Characteristic impedance when the pulsating electricity through the conductor, in addition to resistance, but also by the inductive resistance (XL) and capacitive resistance (XC) resistance, the circuit or component through which the AC current produced by the obstruction is called the impedance, and in the digital communication products such as computers, printed circuits are transmitted by a square-wave signal, usually also known as pulse signals, belonging to the nature of pulsating alternating current, so that the transmission encountered resistance Early PCB printed line, only play a PCB level between the interconnection between the components and parts of the function, but with the high-speed digital electronic products, such as CPU, the current mainstream products are in the 3.0 GHz or so, and the next five years of development plans to reach 10 GHz.
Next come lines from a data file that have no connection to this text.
# allantoin-5471

Organism: Homo sapiens
Source: Harmonizome dataset CMAP Signatures of Differentially Expressed Genes for Small Molecules
Set type: small molecule perturbation
Association: gene-small molecule associations by differential expression of gene following small molecule perturbation
Measurement: gene expression by microarray

Increased expression (98):
ZNF324, LMF2, IFIT5, MON2, CNTN1, SLC28A3, SLC2A5, MXRA8, GPR39, SRC, CDY1, NCAPH2, MFGE8, MYOF, OSMR, A2M, WNT6, CDH11, INTS15, RAB11B, PEX16, LIMCH1, PRLR, MAP2K7, CTDSPL,
RAD51, FOXF1, CLTA, TAS2R9, CRTC1, LUZP1, AGT, PRF1, KCNN2, SPHK2, JPH3, IFNA14, CCDC93, SYN2, IKBKB, ETNK2, CD58, JAKMIP2, HAO2, ALOXE3, AAGAB, ITK, TUT1, BMP1, CYP3A5,
GOLGA8A, PPP2R3A, MED20, SCRN3, KRT17, TCEAL9, ABL2, OAS2, TCF25, ACP3, LRRC15, ART1, ANKLE2, ZNF280A, GNAQ, VAV2, GRM6, PCDHGA10, CNTNAP2, C11orf16, NPY6RP, MACROH2A1, MVK, SPAM1, GSAP,
ZNF821, HLA-G, DNAJC4, SALL1, JAG1, SENP5, PTGS1, RNF125, PEX11A, PDZD2, STMN4, KCNJ1, TRPC1, HP1BP3, SIX3, HR, BCL2L1, ADCY6, RRP12, UCN, BTBD7, CD47, CCDC121

Decreased expression (99):
TM6SF1, GADD45G, B3GNT4, ZNF639, ADGRG2, ZNF354A, TTBK2, RGS19, IRF1, MCOLN3, RNF25, ENO2, MRM1, PYCR3, TNRC6B, ZNF250, IRF6, TUBA3C, RIGI, QPCT, FBRS, CYP20A1, C1orf35, SIK1, IRAK4,
IFT22, MRNIP, SPINK4, ATAD3A, IRF9, TCTA, TUBG2, SH2D4A, SULT1E1, LOC730101, C10orf88, LZTS3, SLC25A23, KLF7, DFFB, MAP3K6, KLHL26, DHRS3, SLC22A4, EVL, TBX19, NHEJ1, ALKBH4, PARP12, DNAJC3,
F3, SHPK, CPPED1, RAPGEFL1, CIRSR, TMEM183A, BBS1, CLCN2, STAG3, PC, TRAIP, BBC3, TAP1, TOLLIP, SPHK1, PIGL, IFI6, INF2, WDR4, RNF122, SCAMP4, ASPHD1, IL15RA, CDK9, ALDOC,
MYO1F, RNH1, HOXC10, POMZP3, DYNC2I1, PAQR6, PEX12, OXTR, IL17RA, MTERF4, NIPAL2, ASAP1, F2R, FKBP14, LRP5, ZNF34, CWC25, IL2, FBXO31, AHDC1, ARSB, BCOR, ZNF430, TRAF2
Organism: Homo sapiens
Source: Harmonizome dataset CM4AI KOLF21J CRISPRi Gene Perturbation Atlas
Set type: gene perturbation
Association: gene-gene perturbation associations by differential expression of gene A following perturbation of gene B
Measurement: gene expression by RNA-seq

Increased expression (247):
NTRK1, SERPINA11, ENTHD1, HEATR9, FOXA1, SYNPO2L, OR10A6, C8orf48, SLC25A41, SKOR1, GFAP, XCL1, GIP, MS4A4E, SIX2, LAPTM5, HMGCLL1, RNF17, ABCC9, INHBC, LURAP1L, TNFRSF13B, CLEC12A, SLC6A4, UCN,
RSPO1, MUSK, OC90, GMNC, HBZ, CRYGB, ATOH1, SPACA3, SPACA5, SLC10A5, SLC10A6, KRTAP5-2, KRTAP4-1, PLK5, NEUROG3, SSTR3, C19orf67, SHCBP1L, MYOM3, STRA8, IRS4, GNAT3, TNS4, GLRA3, KHDC3L,
ACVRL1, CYP4B1, SPATA31F1, SLC7A13, ZAR1, SOHLH1, SPI1, FFAR1, STMN4, KRT86, SRPK3, IMPG2, KL, LTF, TMEM275, PLAAT4, EPCIP, SPEGNB, CALHM4, IHO1, MEIOSIN, DUSP29, H2BC3, FLACC1, TAFA3,
AJM1, CCN5, DLK1, PABPC1L2B, CLDN2, TUBA3D, ARL5C, GGT5, GGT6, OASL, RAB44, ACOT8, MICAL2, FAM3D, TBX20, MAGEB1, TRIM63, ARHGAP15, CELA2A, PIWIL1, PIWIL3, TLR1, NHLRC4, SCRT1, GOLGA7B,
LDHAL6B, HPR, EDAR, NRN1, PIK3R6, KLK2, EGR4, FOSB, HSPB9, KISS1, MS4A1, BCO1, HS3ST6, FNDC1, LRRC15, CARD6, PRSS38, HHIPL2, CHRM4, ITGA11, AQP10, PXT1, FUT5, POU3F2, PMP2,
VWA3B, SERPINB11, S100A14, DRD2, KLHL41, SLC7A9, ODF4, OR1M1, SLC32A1, TNR, HCRT, RGSL1, CABP5, PCDHGB4, CCDC184, KRTAP5-10, P2RY13, CYP8B1, MR1, MUCL1, TCIRG1, CDCP2, OR52N4, RP1, DKK1,
CACNG3, GPR62, LY6G6C, PASD1, APOC4, DCST1, DBH, EIF4E1B, CFI, PITX1, R3HDML, HIGD1C, OR5A2, GPT, KCNA5, MMP12, HMGB4, HEPN1, CSF1R, CLEC1A, PADI3, TTC36, CD27, NYX, MSMP,
SYTL5, LDLRAD1, CYP3A43, GPR68, DMRTA1, SHISA7, SPATA32, SLC26A3, ZSCAN22, CXCL3, AAMP, TRIM72, CAB39L, ADNP, EAF1, CYP27C1, B3GNT3, CACNG2, SBF1, SPSB1, CEP57L1, KLHL28, FAM120AOS, CAMK2G, ITPRIPL1,
DMTF1, MAPKAPK5, CRMP1, ZNF792, AZU1, DNAJC27, EXOG, N4BP2, TM9SF2, PPP1R3B, SORCS3, TMEM179, COL11A2, KCTD20, RAD51B, CMTM3, SLC1A5, SPIN1, P2RY14, WFIKKN1, CINP, LAS1L, TSPO, LRGUK, EGR1,
ARHGEF7, SETDB1, H2BC18, MSANTD4, CATSPERB, ZBED8, CRTC3, IL34, TMEM276, LARP4, HECTD2, PPRC1, EIF4G3, GIN1, ANKRD9, USO1, SHKBP1, TCP11L2, OLA1, MICU1, GPC3, FZD5

Decreased expression (124):
PDIA4 TGM1 IQCJ DNAJB2 MAPK8IP2 ARHGEF33 PSORS1C1 MAPK15 OR10AG1 ZMYND15 SYT15 NBPF9 C4orf50 PADI2 IL17D NPPC ALYREF CHRNG KCNE1 CHRND SHE ATP1A4 USH1G EMCN NLRP10
CCDC13 CD36 KCND3 BAIAP3 F2RL2 LOC122526780 NDNF CCNA1 FERMT3 TIGD2 TMEM238L TTBK1 SPMIP3 ROPN1L CAGE1 NFATC1 SHISA8 MLN HYCC2 ZNF563 ANO9 PGAM2 MRPL43 ZNF235 MT1H
PDCD10 NDUFB4 OAF TBX15 PITPNM2 DCLK3 OVCH2 BBS7 TGFB1I1 CAVIN4 HS6ST1 TOR3A KAZN TADA2B SSBP3 RANBP3L B3GALT1 DPF1 USP6 CDH20 CDKL2 KLF11 HAT1 NOXRED1 ARFGAP1
RPL8 EEF1E1 NOP58 SLC47A1 ZNF668 PGLS COLEC11 TAF3 EMILIN2 C1QTNF6 LCK TNFRSF12A S1PR5 ACTN4 BAX WDR7 ZNF524 WDR76 METRN RHEB RGS9 GPATCH2L CXorf38 EGLN1 HSPE1
XYLB RPP40 CADM3 HADH NR2F6 UBFD1 USP3 SURF2 UBE2G2 KCNJ8 INO80C MCF2 LATS2 MT1G TRMT10A CHCHD4 ESPN SLC34A2 EIF4H PLA2G4B TFAP2E SLC67A1 GFOD2 POLR3H

Gene list: ALKBH2
alkB, alkylation repair homolog 2 (E. coli). The Escherichia coli AlkB protein protects against the cytotoxicity of methylating agents by repair of the specific DNA lesions generated in single-stranded DNA. ALKBH2 and ALKBH3 (MIM 610603) are E. coli AlkB homologs that catalyze the removal of 1-methyladenine and 3-methylcytosine (Duncan et al., 2002 [PubMed 12486230]).[supplied by OMIM, Mar 2008] (NCBI Entrez Gene Database, 121642)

 PCB as a support for electronic components is no longer a simple electrical interconnection device, PCB demand is also not only satisfied with the PCB. PCB demand side is also not only satisfied with the printed line conduction function, but should be used as a transmission line, the need for ideal transmission characteristics.

Affect the Z0 value of a variety of factors, such as the dielectric constant of the insulating layer ε, the thickness of the insulating layer H, the printed wire width W, the thickness of the conductive layer T (including the thickness of the gold-plated layer), its ε, H, T and the characteristics of the PCB substrate itself. In the manufacture of multilayer boards in the insulation thickness of the accuracy of the Z0 precision control is the most important factor, followed by the width of the wire.

In actual production, first of all, through the improvement of the process to improve the accuracy of the thickness of the semi-cured sheet to control the thickness of the molding board H, the use of composite metal layer (Cu/Al) to control the thickness of the copper foil; to improve the formulation of the etching solution, as well as the location of the exposure process to control the width of the wire; the use of a new type of substrate in order to control the PCB's ε.

Through the improvement of the process mentioned above to make the PCB's Z0 accuracy has been significantly improved, and to achieve a controlled state. improved and a controlled state is achieved.